Return, word for word, only the lines of the data below that lie between the line with "(GlcNAc)1 (Gro)2 (ManNAc)1 (Rib-ol)1 (*)1 (P)3 (PP-Und)1 +" and the line with "Phosphatidylglycerol + Glc2-DAG =>", those two lines included.
═════ DATA PROVIDED ═════
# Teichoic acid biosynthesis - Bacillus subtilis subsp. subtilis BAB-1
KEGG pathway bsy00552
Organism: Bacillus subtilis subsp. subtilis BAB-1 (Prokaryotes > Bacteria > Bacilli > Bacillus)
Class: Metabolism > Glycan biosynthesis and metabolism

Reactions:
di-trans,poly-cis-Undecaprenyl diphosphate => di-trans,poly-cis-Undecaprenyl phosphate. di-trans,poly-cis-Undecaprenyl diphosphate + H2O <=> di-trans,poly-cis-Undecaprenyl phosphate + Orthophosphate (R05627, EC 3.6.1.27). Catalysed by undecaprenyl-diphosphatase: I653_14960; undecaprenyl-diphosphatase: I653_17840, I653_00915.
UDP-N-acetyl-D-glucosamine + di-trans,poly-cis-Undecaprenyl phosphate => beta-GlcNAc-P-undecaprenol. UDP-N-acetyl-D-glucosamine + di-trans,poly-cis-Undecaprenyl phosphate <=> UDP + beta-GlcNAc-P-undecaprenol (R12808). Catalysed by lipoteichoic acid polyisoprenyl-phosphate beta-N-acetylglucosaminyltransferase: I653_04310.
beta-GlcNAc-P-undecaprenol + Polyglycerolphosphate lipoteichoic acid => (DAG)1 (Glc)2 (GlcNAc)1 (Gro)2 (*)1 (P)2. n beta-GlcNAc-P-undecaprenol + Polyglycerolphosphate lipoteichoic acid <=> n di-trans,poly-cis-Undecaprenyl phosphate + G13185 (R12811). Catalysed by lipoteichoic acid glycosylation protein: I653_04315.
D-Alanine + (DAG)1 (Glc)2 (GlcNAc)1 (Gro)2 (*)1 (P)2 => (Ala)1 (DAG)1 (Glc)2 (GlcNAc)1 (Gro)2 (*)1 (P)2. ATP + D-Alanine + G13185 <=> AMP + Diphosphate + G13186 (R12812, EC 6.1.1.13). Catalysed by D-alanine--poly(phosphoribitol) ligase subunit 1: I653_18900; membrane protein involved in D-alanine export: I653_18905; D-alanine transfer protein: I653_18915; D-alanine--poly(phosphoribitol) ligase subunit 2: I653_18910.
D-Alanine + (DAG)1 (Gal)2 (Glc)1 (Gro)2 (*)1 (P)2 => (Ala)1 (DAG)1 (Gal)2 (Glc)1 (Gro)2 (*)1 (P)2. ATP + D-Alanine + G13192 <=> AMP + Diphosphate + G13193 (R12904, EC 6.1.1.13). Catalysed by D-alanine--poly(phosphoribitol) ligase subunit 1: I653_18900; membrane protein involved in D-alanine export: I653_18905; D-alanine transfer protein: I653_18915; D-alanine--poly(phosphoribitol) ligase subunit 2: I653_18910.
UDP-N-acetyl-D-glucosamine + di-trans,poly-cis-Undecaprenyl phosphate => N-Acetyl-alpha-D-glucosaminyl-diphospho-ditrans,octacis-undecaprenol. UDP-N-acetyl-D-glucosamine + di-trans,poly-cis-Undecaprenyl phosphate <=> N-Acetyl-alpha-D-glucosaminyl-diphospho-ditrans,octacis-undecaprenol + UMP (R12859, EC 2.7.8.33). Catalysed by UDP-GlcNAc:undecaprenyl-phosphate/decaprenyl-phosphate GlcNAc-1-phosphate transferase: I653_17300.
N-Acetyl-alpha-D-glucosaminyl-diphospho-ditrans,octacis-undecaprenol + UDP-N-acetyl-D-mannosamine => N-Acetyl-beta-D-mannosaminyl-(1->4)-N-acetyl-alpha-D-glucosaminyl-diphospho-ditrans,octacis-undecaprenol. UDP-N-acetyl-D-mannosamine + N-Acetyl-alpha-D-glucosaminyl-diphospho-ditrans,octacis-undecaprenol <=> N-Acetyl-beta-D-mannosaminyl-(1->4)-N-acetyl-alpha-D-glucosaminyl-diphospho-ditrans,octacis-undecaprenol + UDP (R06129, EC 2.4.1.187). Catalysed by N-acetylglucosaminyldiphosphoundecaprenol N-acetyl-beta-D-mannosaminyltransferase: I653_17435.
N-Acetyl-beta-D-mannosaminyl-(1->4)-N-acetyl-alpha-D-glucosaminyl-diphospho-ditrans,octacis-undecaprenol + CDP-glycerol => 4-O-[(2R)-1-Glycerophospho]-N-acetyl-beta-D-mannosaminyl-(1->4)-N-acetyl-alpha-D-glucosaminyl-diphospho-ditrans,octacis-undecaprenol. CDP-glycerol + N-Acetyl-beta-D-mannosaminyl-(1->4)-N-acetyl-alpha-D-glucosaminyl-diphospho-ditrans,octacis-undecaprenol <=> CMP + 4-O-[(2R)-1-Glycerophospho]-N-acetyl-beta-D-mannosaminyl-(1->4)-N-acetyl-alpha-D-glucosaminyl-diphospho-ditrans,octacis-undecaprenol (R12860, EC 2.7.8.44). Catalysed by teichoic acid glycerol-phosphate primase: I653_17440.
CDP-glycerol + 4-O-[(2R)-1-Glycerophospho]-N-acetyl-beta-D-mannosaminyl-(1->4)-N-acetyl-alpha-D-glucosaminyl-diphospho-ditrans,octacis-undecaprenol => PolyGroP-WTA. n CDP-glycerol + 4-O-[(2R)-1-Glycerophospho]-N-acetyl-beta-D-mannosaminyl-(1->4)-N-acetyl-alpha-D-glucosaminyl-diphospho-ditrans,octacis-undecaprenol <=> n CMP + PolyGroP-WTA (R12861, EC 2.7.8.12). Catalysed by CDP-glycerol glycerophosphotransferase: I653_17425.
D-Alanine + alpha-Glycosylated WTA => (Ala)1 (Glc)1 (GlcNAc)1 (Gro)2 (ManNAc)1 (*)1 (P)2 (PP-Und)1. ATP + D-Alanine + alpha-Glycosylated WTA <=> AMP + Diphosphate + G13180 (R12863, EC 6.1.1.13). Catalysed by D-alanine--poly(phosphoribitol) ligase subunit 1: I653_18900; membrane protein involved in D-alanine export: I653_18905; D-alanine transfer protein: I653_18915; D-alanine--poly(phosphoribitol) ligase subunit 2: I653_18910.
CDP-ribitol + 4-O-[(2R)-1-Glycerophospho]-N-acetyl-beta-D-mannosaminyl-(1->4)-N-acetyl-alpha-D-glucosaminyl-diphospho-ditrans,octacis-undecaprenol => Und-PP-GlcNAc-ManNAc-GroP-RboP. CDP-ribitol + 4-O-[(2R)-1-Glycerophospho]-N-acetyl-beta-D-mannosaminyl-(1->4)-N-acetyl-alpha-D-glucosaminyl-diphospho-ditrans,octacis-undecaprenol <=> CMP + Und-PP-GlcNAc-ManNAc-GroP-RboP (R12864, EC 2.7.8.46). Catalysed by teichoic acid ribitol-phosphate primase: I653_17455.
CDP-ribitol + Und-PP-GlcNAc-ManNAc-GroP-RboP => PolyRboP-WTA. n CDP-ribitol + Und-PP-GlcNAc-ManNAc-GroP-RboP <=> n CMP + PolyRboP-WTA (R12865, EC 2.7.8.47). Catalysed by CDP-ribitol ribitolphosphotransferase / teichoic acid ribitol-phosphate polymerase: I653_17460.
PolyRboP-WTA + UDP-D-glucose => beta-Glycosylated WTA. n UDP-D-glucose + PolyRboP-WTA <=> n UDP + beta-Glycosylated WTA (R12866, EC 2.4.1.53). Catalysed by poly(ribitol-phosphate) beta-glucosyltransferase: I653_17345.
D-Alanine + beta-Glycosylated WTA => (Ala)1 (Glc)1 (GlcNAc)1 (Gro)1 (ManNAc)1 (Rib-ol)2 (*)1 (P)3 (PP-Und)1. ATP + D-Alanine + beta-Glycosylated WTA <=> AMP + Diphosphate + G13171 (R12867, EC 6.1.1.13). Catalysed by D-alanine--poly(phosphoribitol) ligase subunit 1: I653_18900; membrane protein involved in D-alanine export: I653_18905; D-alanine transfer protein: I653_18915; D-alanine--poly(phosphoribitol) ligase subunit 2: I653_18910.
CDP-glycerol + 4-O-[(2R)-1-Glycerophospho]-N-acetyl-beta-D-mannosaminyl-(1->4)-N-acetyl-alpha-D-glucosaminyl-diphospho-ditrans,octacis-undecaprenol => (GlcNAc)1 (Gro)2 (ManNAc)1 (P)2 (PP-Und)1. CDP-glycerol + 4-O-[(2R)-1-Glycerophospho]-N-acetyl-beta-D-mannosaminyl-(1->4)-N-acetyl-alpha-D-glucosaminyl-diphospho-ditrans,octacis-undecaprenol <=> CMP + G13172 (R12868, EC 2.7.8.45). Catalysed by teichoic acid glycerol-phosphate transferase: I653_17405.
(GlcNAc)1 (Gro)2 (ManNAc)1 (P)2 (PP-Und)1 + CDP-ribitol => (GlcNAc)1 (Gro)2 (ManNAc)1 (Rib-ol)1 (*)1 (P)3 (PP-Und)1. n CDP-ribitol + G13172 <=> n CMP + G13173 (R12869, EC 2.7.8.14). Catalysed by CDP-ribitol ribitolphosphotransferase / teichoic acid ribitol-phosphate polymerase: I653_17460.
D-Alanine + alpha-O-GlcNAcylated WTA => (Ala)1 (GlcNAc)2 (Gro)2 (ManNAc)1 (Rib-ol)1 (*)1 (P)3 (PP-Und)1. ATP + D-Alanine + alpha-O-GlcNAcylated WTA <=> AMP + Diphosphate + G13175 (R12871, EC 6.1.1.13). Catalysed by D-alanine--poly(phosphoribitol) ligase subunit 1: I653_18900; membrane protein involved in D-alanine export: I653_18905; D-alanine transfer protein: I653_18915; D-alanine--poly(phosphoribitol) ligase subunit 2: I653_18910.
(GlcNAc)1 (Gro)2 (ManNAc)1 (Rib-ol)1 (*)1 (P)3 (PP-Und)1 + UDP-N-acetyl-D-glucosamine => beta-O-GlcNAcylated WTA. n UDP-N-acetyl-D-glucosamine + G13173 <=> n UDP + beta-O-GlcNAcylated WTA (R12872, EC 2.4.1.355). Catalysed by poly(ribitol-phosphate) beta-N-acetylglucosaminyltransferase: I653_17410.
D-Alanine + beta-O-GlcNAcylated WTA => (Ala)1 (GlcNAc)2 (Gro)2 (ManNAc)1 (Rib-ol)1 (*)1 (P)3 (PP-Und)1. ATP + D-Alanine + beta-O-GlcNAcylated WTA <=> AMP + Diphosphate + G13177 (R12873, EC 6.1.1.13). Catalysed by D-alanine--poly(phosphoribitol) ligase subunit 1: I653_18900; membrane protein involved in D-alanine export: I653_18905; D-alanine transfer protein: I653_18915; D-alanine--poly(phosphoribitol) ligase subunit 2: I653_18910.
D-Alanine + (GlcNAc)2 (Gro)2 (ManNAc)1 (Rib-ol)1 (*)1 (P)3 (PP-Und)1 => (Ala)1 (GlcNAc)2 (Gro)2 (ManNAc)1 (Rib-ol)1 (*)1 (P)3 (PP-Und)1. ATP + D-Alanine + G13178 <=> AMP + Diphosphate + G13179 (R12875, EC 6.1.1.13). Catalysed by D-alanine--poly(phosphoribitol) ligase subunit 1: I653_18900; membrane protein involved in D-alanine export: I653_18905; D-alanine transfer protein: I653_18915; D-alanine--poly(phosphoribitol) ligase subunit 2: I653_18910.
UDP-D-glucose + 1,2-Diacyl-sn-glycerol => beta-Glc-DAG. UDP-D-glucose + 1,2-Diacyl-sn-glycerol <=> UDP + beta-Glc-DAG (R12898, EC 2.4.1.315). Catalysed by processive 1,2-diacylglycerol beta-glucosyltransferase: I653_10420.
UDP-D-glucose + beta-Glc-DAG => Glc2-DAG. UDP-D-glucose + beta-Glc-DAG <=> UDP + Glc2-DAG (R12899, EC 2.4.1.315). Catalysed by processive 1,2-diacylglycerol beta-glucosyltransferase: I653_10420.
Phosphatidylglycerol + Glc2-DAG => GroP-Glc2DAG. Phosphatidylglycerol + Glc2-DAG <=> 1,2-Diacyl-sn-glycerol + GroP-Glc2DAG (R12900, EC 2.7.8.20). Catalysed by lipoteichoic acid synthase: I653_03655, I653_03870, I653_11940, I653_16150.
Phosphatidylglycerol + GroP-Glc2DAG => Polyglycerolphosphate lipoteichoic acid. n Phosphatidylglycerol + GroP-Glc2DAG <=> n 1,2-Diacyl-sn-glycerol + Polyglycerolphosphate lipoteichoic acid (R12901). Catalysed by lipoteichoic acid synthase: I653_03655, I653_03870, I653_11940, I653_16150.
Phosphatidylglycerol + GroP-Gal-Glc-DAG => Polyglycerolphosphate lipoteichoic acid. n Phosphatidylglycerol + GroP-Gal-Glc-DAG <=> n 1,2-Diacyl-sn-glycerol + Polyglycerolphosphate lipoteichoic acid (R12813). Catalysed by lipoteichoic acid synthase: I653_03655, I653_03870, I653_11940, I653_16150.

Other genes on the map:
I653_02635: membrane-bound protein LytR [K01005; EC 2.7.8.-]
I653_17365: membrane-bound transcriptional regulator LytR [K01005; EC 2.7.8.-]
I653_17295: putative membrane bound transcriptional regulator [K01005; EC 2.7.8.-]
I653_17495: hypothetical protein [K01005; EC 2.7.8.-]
═════
» SOLUTION FOR THIS PROBLEM
(GlcNAc)1 (Gro)2 (ManNAc)1 (Rib-ol)1 (*)1 (P)3 (PP-Und)1 + UDP-N-acetyl-D-glucosamine => beta-O-GlcNAcylated WTA. n UDP-N-acetyl-D-glucosamine + G13173 <=> n UDP + beta-O-GlcNAcylated WTA (R12872, EC 2.4.1.355). Catalysed by poly(ribitol-phosphate) beta-N-acetylglucosaminyltransferase: I653_17410.
D-Alanine + beta-O-GlcNAcylated WTA => (Ala)1 (GlcNAc)2 (Gro)2 (ManNAc)1 (Rib-ol)1 (*)1 (P)3 (PP-Und)1. ATP + D-Alanine + beta-O-GlcNAcylated WTA <=> AMP + Diphosphate + G13177 (R12873, EC 6.1.1.13). Catalysed by D-alanine--poly(phosphoribitol) ligase subunit 1: I653_18900; membrane protein involved in D-alanine export: I653_18905; D-alanine transfer protein: I653_18915; D-alanine--poly(phosphoribitol) ligase subunit 2: I653_18910.
D-Alanine + (GlcNAc)2 (Gro)2 (ManNAc)1 (Rib-ol)1 (*)1 (P)3 (PP-Und)1 => (Ala)1 (GlcNAc)2 (Gro)2 (ManNAc)1 (Rib-ol)1 (*)1 (P)3 (PP-Und)1. ATP + D-Alanine + G13178 <=> AMP + Diphosphate + G13179 (R12875, EC 6.1.1.13). Catalysed by D-alanine--poly(phosphoribitol) ligase subunit 1: I653_18900; membrane protein involved in D-alanine export: I653_18905; D-alanine transfer protein: I653_18915; D-alanine--poly(phosphoribitol) ligase subunit 2: I653_18910.
UDP-D-glucose + 1,2-Diacyl-sn-glycerol => beta-Glc-DAG. UDP-D-glucose + 1,2-Diacyl-sn-glycerol <=> UDP + beta-Glc-DAG (R12898, EC 2.4.1.315). Catalysed by processive 1,2-diacylglycerol beta-glucosyltransferase: I653_10420.
UDP-D-glucose + beta-Glc-DAG => Glc2-DAG. UDP-D-glucose + beta-Glc-DAG <=> UDP + Glc2-DAG (R12899, EC 2.4.1.315). Catalysed by processive 1,2-diacylglycerol beta-glucosyltransferase: I653_10420.
Phosphatidylglycerol + Glc2-DAG => GroP-Glc2DAG. Phosphatidylglycerol + Glc2-DAG <=> 1,2-Diacyl-sn-glycerol + GroP-Glc2DAG (R12900, EC 2.7.8.20). Catalysed by lipoteichoic acid synthase: I653_03655, I653_03870, I653_11940, I653_16150.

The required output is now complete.